“An Impressive ‘Body’ of Work”
by Scott Mantz
Almost a year after Ridley Scott’s “American Gangster” opened to critical and commercial acclaim (grossing more than $130 million domestically), the prolific, 70-year-old British filmmaker returns with “Body of Lies.” It’s a gripping, compelling, action-packed espionage thriller that will keep you on the edge of your seat, even if the super-serious storyline loses some of its credibility with a Hollywood ending that’s a little too old-fashioned for its own good.
But that’s a minor flaw in an otherwise exceptionally made film that finds Scott continuing to challenge himself, his actors (in this case, Leonardo DiCaprio and Russell Crowe) and – most importantly – his audience. That means “Body of Lies” can be hard to follow and is disturbing at times, thanks to a complex structure and scenes of graphic torture. But that’s the name of the game in the War on Terror, and Scott effectively depicts the environment in the Middle East as one in which no one can be trusted and danger lurks around every corner.
Working with Scott for the first time, Leonardo DiCaprio plays Roger Ferris, an intelligence operative working undercover in an effort to expose an emerging terrorist leader. His only help lies with Ed Hoffman (Russell Crowe), a veteran CIA agent who’s pulling the strings from the other end of the phone back home. Ferris tries desperately to maintain his cover during his dangerous pursuit, but as he gets closer to his main target, he begins to suspect that the person he has to trust the most cannot be trusted at all.
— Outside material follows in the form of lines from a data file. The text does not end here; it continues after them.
Organism: Homo sapiens
Source: Enrichr library Rummagene kinases
Set type: gene sets mined from supplementary tables of open-access papers
Resource: https://rummagene.com/

Genes (205):
GNAO1 OSBP2 ESRP1 ICOSLG GIPC2 LRRC3 IKZF1 LONRF2 TRPM3 SBSPON NCAM1 FXYD6P3 BEGAIN GADD45G NRARP SLC35F1 NPAS3 SLC22A23 HOXB13 MGAT3 DNMT3L TFAP2C MYCLP1 OTUD7A RASGRF1
PHF21B TUBB2B SFRP4 SHC2 MSX2 CEBPA CD8A SLC40A1 NOS1AP EBF3 LINGO1 TRIL PDE9A CXCR4 AMPH WNT4 MAPK4 OLFM1 SHC3 SALL1 FAM149A MYO5B CR2 CPNE5 KCNH3
ST8SIA5 LRAT MYZAP PYGM BMP8A SPOCK2 SEMA4D TRIM71 ADAMTS16 SV2B RAB3C NUP210 TC2N LHX2 FLRT2 SHROOM3 FXYD6 IGFBP5 CAMSAP3 DLX6 RASGRP2 KLHL14 SNX10 KCNA2 TLX1
PTGER3 KIF5C IGF2BP1 COLGALT2 PDE10A ATP2A3 KCNS3 MYCL KCP ERG CRTAC1 ACAN ADD2 TRIM67 TNFRSF13C NUDT14 EPDR1 ROR2 LMX1B NPAS1 TMEM163 KCNN2 NKX2-5 HMGA2 LINGO3
LHFPL3 EN1 OLIG1 RAPGEF5 HOXD10 SLC44A5 GCOM1 LIMCH1 NGFR SLC5A5 UNC5B GABRB3 HAS3 TFCP2L1 IGDCC3 ANKS1B FUT1 CLIC6 OTULINL SGPP2 MAFB B4GALNT4 SLC30A10 STUM ATP6V1C2
SDK2 IGFBP2 B3GAT1 JAG2 SOX8 SULF2 ZBTB16 DTX1 IGDCC4 A4GALT RGMA PLCB2 ATP8B4 NRP1 LEMD1 TNFAIP2 ALOX5 RYR2 CDH11 RGCC HCN2 NPTX2 PPP1R14C AQP6 PLXDC2
FAM20A NELL1 TUB NFE2L3 EGFLAM IRF5 SOX11 SORL1 MEST NR2E1 SHISAL2A TMOD1 GRIN2C ZIC5 GNG4 PIP5K1B DNAH11 IGSF9B ADGRB2 WNK2 GRIN2B POLR2M ABTB3 SHANK3 ABCG1
SNED1 TESC AFAP1L2 BMP8B LRP2 GRHL1 DLX5 ZIC2 DGKI CENPV PLCB1 MINAR1 ZNF536 RASGRF2 HECW1 ADGRB1 PDZD2 ZBTB46 TSHZ2 KCNC4 CSMD2 GJB2 MSI1 CHST15 ENTREP2
HOXC13 KCNA3 KANK3 SLC24A3 MYCN

Gene set: PMC8369408-NIHMS1727018-supplement-4.xlsx-BRAF Bivalentloss To sharpK4me3-Unnamed 1 BRAF
Study: PMC8369408
# AP1S2

Organism: Homo sapiens
Source: miEAA, NPInter mature

microRNAs (10):
- hsa-miR-429
- hsa-miR-199b-5p
- hsa-miR-200b-5p
- hsa-miR-376a-3p
- hsa-miR-6893-3p
- hsa-miR-376b-3p
- hsa-miR-199a-5p
- hsa-miR-200c-3p
- hsa-miR-370-3p
- hsa-miR-3129-5p
Organism: Homo sapiens
Source: miEAA, miRWalk GO mature

microRNAs (10):
- hsa-miR-335-5p
- hsa-miR-125b-5p
- hsa-miR-26b-5p
- hsa-miR-192-5p
- hsa-miR-215-5p
- hsa-miR-92a-3p
- hsa-miR-19b-1-5p
- hsa-miR-1-3p
- hsa-miR-186-5p
- hsa-miR-204-5p

microRNA set: GO0003149 membranous septum morphogenesis
IL17D AL161772.1 FGF9 ENSG00000289860 PARP4 ENSG00000231417 MTMR6 AL159978.1 ENSG00000223782 RPL21 ENSG00000234772 ENSG00000275294 RASL11A LNX2 ENSG00000186184 ENSG00000289302 USPL1 ENSG00000236094 N4BP2L1 RFXAP ALG5 SUPT20H FREM2 ENSG00000225221 STOML3
PROSER1 NHLRC3 AL590064.1 DNAJC15 ENOX1 AL162713.2 ENSG00000280060 ENSG00000226519 SMIM2-AS1 ENSG00000277831 ENSG00000225727 TPT1 ENSG00000170919 SIAH3 RUBCNL LRCH1 ENSG00000234590 SETDB2 ENSG00000288765 TDRD3 DACH1 RNY1P5 AL353660.1 LOC124903185 SLAIN1
MIR3665 ENSG00000277914 ENSG00000261666 AL354811.2 LINC00391 SOX21 SOX21-AS1 AL353581.1 NALCN RPL35P9 ENSG00000227248 RN7SL783P ENSG00000279965 LINC01044 AL356740.3 ADPRHL1 RASA3 PARP2 AL355075.4 RPPH1 AL355075.3 METTL17 NDRG2 AL161668.4 AL161668.1
HNRNPC ENSG00000259068 TRAJ52 DAD1 MMP14 BCL2L2-PABPN1 PABPN1 THTPA AL136295.2 TINF2 ENSG00000289979 RABGGTA AL096870.6 AL096870.8 ADCY4 ENSG00000258973 CBLN3 ENSG00000287481 SCFD1 ENSG00000258897 BAZ1A BAZ1A-AS1 SRP54 ENSG00000258704 NKX2-8
AL121790.2 GEMIN2 ENSG00000286099 MIS18BP1 RNA5SP384 RN7SL1 ARF6 CDKL1 AL359397.1 LINC00640 ENSG00000258537 AL365295.1 AL355773.1 GPR135 ENSG00000258692 ENSG00000258952 TRMT5 SLC38A6 CDC50B ENSG00000258989 ENSG00000186369 AL390816.2 RNU7-116P AL161756.1 HSPA2-AS1
ENSG00000214759 RPL21P7 FUT8 ENSG00000276116 RPL21P8 MIR625 CCDC196 GPHN GARIN2 PLEKHH1 PIGH ENSG00000289626 ENSG00000258967 DCAF5 GALNT16 AL359317.1 SLC10A1 TTC9 TTC9-DT AC004817.3 SNORD56B RN7SL683P AC004828.2 LOC100420966 PAPLN
ENSG00000133961 ACOT2 ALDH6A1 LIN52 LOC100419503 FCF1 AREL1 ACYP1 TMED10 AL691403.2 RNU4ATAC14P FLVCR2 TTLL5 ERG28 IFT43 LINC02289 ENSG00000205579 SEL1L AL049775.3 SPATA7 AL162171.1 EML5 PSMC1 ENSG00000275198 LINC00642
SNORA11B AL135818.2 CCDC88C CCDC88C-DT AL133240.1 SLC24A4 UBR7 GON7 AL132642.1 DDX24 IFI27L1 SERPINA3 CLMN LINC02292 SYNE3-AS1 ATG2B GSKIP LINC01550 MIR151B BEGAIN LINC00523 HSP90AA1 BAG5 COA8 ENSG00000256500
XRCC3 ATP5MJ TDRD9 INF2 AL512356.4 TEX22 IGHVIII-13-1 NBEAP4 NIPA1 LOC105370728 SNORD64 PWAR5 SNORD115-14 LINC02346 LINC02248 GABRA5 HERC2P9 TRPM1 KATNBL1 AQR LOC105370764 ENSG00000289289 DPH6 DPH6-DT MIR4510
ENSG00000261635 ENSG00000175779 ENSG00000278621 ENSG00000259409 PAK6-AS1 RPUSD2 GCHFR SPINT1 SPINT1-AS1 VPS18 DLL4 MAPKBP1 CAPN3 ENSG00000260282 SPG11 SORD SHF AC051619.7 AC090527.3 RN7SKP101 FBN1-DT CEP152 ENSG00000259700 SECISBP2L SLC27A2
GABPB1 ENSG00000244879 GABPB1-IT1 ENSG00000242737 AC020891.1 TMOD3 LEO1 AC023906.2 RPS13P8 ENSG00000280362 CCPG1 PIERCE2 ENSG00000261072 ZNF280D LINC03065 ADAM10 ENSG00000286897 SLTM RNF111 CCNB2 BNIP2 ENSG00000259238 ENSG00000273721 ENSG00000259513 VPS13C
ENSG00000259251 C2CD4A ENSG00000291020 GOLGA2P11 CA12 SNX22 CSNK1G1 SLC51B CLPX RNU5A-1 ENSG00000259346 DENND4A FEM1B ENSG00000260657 KIF23 KIF23-AS1 UACA LARP6 MYO9A SENP8 HEXA HEXA-AS1 ENSG00000260729 NPTN LOXL1
STOML1 SEMA7A AC105137.2 IMP3 AC105020.6 ENSG00000260892 ETFA ISL2 RCN2 PSTPIP1 ENSG00000278991 PSMA4 ST20-MTHFS ENSG00000288604 ZFAND6 FAH IL16 RPS17 ENSG00000278013 ENSG00000284803 AP3B2 ENSG00000259315 ENSG00000279758 SNHG21 AC105339.6
ENSG00000291028 ZSCAN2 ENSG00000259375 MIR1276 ENSG00000259195 RNU7-195P POLG POLG-DT POLGARF LOC105371031 TICRR KIF7 MESP2 LOC105370969 FES UNC45A SLCO3A1 ENSG00000258754 ENSG00000258476 AC012409.1 ENSG00000250825 LINC02351 FAM169BP IGF1R ENSG00000259424
GO term: endosome to lysosome transport via multivesicular body sorting pathway
Species: Sus scrofa
Database: Gene Ontology annotations
Description: The directed movement of substances from endosomes to lysosomes by a pathway in which molecules are sorted into multivesicular bodies, which then fuse with the lysosome.
Identifier: GO:0032510
Synonyms: endosome to lysosome transport via MVB sorting pathway
Parent terms: is a endosome to lysosome transport; is a endosome transport via multivesicular body sorting pathway
Child terms with annotated genes: multivesicular body-lysosome fusion (1)
Aspect: biological process
Evidence codes: IBA biological aspect of ancestor; IEA electronic annotation; ISS sequence or structural similarity

Genes annotated directly (4):
- MVB12A (multivesicular body subunit 12A): involved in, IBA
- UBXN6 (UBX domain protein 6): involved in, IEA
- VCP (valosin containing protein): involved in, IEA; ISS
- VPS4B (vacuolar protein sorting 4 homolog B): involved in, IEA

Further genes annotated to more specific terms (1):
RUFY4
Factor: CEBPB (CCAAT enhancer binding protein beta) (part 11 of 13)
Species: Homo sapiens
Database: GTRD 20.06
Method: at least one ChIP-seq meta-cluster of the factor in the promoter, -1000 to +100 bp from the transcription start site

Bound genes, continued:
POC5, PODN, PODNL1, POFUT1, POFUT2, POFUT3, POFUT4, POGK, POGLUT1, POGLUT2, POGLUT3, POGZ, POLA1, POLA2, POLB, POLD1, POLD2, POLD3, POLD4, POLDIP2, POLDIP3, POLE, POLE2, POLE3, POLE4,
POLE4P1, POLG, POLG-DT, POLG2, POLH, POLI, POLK, POLL, POLM, POLN, POLQ, POLR1A, POLR1B, POLR1C, POLR1E, POLR1F, POLR1G, POLR1H, POLR1HASP, POLR2B, POLR2C, POLR2D, POLR2DP2, POLR2E, POLR2F,
POLR2F-AS1, POLR2G, POLR2H, POLR2I, POLR2J, POLR2J2, POLR2J2-UPK3BL1, POLR2J3-UPK3BL2, POLR2J4, POLR2K, POLR2L, POLR2LP1, POLR2M, POLR3A, POLR3B, POLR3C, POLR3D, POLR3E, POLR3F, POLR3G, POLR3GL, POLR3H, POLR3K, POLRMT, POLRMTP1,
POLRMTP2, POM121, POM121C, POMGNT1, POMGNT2, POMK, POMP, POMT1, POMT2, POMZP3, PON1, PON2, PON3, POP1, POP4, POP5, POP7, POPDC1, POPDC1-AS1, POPDC2, POPDC3, POR, PORCN, POSTN, POT1,
POTEC, POU1F1, POU2AF1, POU2AF2, POU2AF3, POU2F1, POU2F2, POU2F3, POU3F2, POU4F1, POU5F1B, POU6F1, PP2D1, PPA1, PPA2, PPAN, PPAN-P2RY11, PPARA, PPARD, PPARG, PPARGC1A, PPARGC1B, PPAT, PPBP, PPBPP2,
PPCDC, PPCS, PPDPF, PPEF1, PPEF1-AS1, PPEF2, PPFIA1, PPFIA2, PPFIA2-AS2, PPFIA3, PPFIA4, PPFIBP1, PPFIBP2, PPHLN1, PPIA, PPIAP27, PPIAP30, PPIAP46, PPIAP48, PPIAP51, PPIAP65, PPIAP68, PPIAP69, PPIAP75, PPIAP76,
PPIAP84, PPIAP93, PPIB, PPIC, PPID, PPIE, PPIEL, PPIF, PPIG, PPIH, PPIL1, PPIL2, PPIL3, PPIL4, PPIL6, PPIP5K2, PPL, PPM1A, PPM1AP1, PPM1B, PPM1D, PPM1F, PPM1G, PPM1H, PPM1J,
PPM1K, PPM1K-DT, PPM1L, PPM1M, PPME1, PPOX, PPP1CA, PPP1CB, PPP1CC, PPP1R10, PPP1R11, PPP1R12A, PPP1R12A-AS1, PPP1R12B, PPP1R12BP1, PPP1R12C, PPP1R13B, PPP1R13B-DT, PPP1R13L, PPP1R14A, PPP1R14B, PPP1R14B-AS1, PPP1R14C, PPP1R15A, PPP1R15B,
PPP1R16A, PPP1R16B, PPP1R18, PPP1R1C, PPP1R21, PPP1R26, PPP1R27, PPP1R2C, PPP1R35, PPP1R35-AS1, PPP1R36, PPP1R37, PPP1R3A, PPP1R3B, PPP1R3C, PPP1R3D, PPP1R3E, PPP1R3F, PPP1R42, PPP1R7, PPP1R8, PPP1R9A, PPP1R9B, PPP2CA, PPP2CB,
PPP2R1A, PPP2R1B, PPP2R2A, PPP2R2B, PPP2R2B-IT1, PPP2R2C, PPP2R2D, PPP2R3A, PPP2R3B, PPP2R3C, PPP2R5A, PPP2R5B, PPP2R5C, PPP2R5CP, PPP2R5D, PPP2R5E, PPP3CA, PPP3CA-DT, PPP3CB, PPP3CB-AS1, PPP3CC, PPP3R1, PPP3R2, PPP4C, PPP4R1,
PPP4R2, PPP4R3A, PPP4R3B, PPP4R3B-DT, PPP4R4, PPP5C, PPP5D1P, PPP6C, PPP6R1, PPP6R2, PPP6R3, PPRC1, PPT1, PPT2, PPT2-EGFL8, PPWD1, PQBP1, PRAC1, PRAC2, PRADC1, PRAF2, PRAG1, PRAM1, PRAME, PRAME-AS,
PRAMEF19, PRAMEF20, PRANCR, PRAP1, PRB3, PRC1, PRCC, PRCD, PRCP, PRDM1, PRDM10, PRDM10-DT, PRDM11, PRDM15, PRDM16-DT, PRDM2, PRDM4, PRDM4-AS1, PRDM5, PRDM6, PRDM8, PRDM9, PRDX1, PRDX2, PRDX3,
Organism: Arabidopsis thaliana
Source: Gene Ontology annotations
Aspect: biological process
Evidence codes: IEA electronic annotation; IMP mutant phenotype

Genes annotated directly (3):
- SYP42 (syntaxin of plants 42): involved in, IMP PMID:11739776; IEA
- SYP41 (syntaxin of plants 41): involved in, IMP PMID:11739776; IEA
- SYP43 (syntaxin of plants 43): involved in, IMP PMID:11739776; IEA

GO term: trans-Golgi network membrane organization
A process which results in the assembly, arrangement of constituent parts, or disassembly of a trans-Golgi network membrane.
Identifier: GO:0098629
Parent terms: is a membrane organization
# Acteoside

Organism: Homo sapiens
Source: DSigDB
Evidence: ChEMBL activity

Targets (1):
- KDM4A (lysine demethylase 4A): Potency 17782.8 nM
Organism: Homo sapiens
Source: Enrichr library GO Biological Process 2026
Set type: genes annotated to a Gene Ontology biological process
Resource: http://www.geneontology.org/

Genes (39):
SNCA, EGF, PTEN, ABHD17A, MTMR2, SNX12, NR1H2, NRG1, LILRB1, DDI2, MCTP1, ERBB3, LRSAM1, RAB7A, PRKD1, SCAMP5, SNX3, ITGAV, YRDC, EPHA3, OSR1, TRAT1, LGALS3, NR1H3, PPM1F,
STK39, ARL6IP5, PRKN, ABCA7, SFRP4, ITGB3, PACSIN3, CTTNBP2NL, RUBCN, CRYAA, SNX33, SYT11, CRYAB, PXK

Gene set: Negative Regulation of Transport (GO:0051051)
microRNA set: regulation of mesodermal cell differentiation (GO:1905770)
Species: Mus musculus
Database: miEAA, GO Annotations indirect mature

microRNAs (3):
- mmu-miR-106b-5p
- mmu-miR-17-5p
- mmu-miR-20a-5p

The presence of “Departed” players DiCaprio (undercover again) and William Monahan (whose screenplay is adapted from the novel by David Ignatius) may give “Body of Lies” the feel of a sequel to that Best Picture-winner from 2006, but, of course, the two movies are worlds apart – both literally and figuratively. And as Scott has done before with worlds both real (“Gladiator,” “Black Hawk Down”) and imagined (“Alien,” “Blade Runner”), he gives chaotic detail to the foreboding atmosphere depicted in the Middle East.
But what makes “Body of Lies” really interesting is the intense dynamic between Ferris and Hoffman. Both men are in constant contact with each other, and both are after the same agenda (at least, initially). But their lifestyles couldn’t be any more different. While Ferris lives in deadly surroundings where his cover could be blown at any moment, Hoffman lives in an affluent neighborhood where he tends to his domestic duties. It’s a stark contrast, but it’s also one that brings the danger of the War on Terror way too close to home.
In the past, Leonardo DiCaprio’s boyish appearance made it difficult for him to be taken seriously in some of his post-“Titanic” adult roles (like 2002’s “Gangs of New York” and 2004’s “The Aviator”). But that changed in 2006 with both “The Departed” and “Blood Diamond,” in which he finally seemed to grow into the gritty characters he portrayed so well. The same goes for “Body of Lies,” in which he effectively goes head-to-head with the conniving, suspicious CIA mastermind played by the terrific Russell Crowe (working with Scott for the fourth time).
But after a white-knuckle first hour, DiCaprio’s lonely operative lets his guard down by pursuing an attractive Muslim nurse (played with strength and sensitivity by Iranian actress Golshifteh Farahani). While these moments of tenderness provide a welcome respite from the unrelenting violence, it doesn’t make sense that he would risk so much by being seen in public with her and attracting the attention of just about everybody.
“Body of Lies” may be a tough sell for war-weary moviegoers who didn’t have the stomach for last year’s terror-themed films like “Rendition,” “In the Valley of Elah” and “The Kingdom” – all of which underperformed at the box office. There’s no question that “Body” tackles the same issues, but it works better as an action-adventure, thanks to Ridley Scott’s knack for tightening the screws on the intensity. And given how prolific Scott has been lately, I’m sure another impressive addition to his outstanding body of work is right around the corner.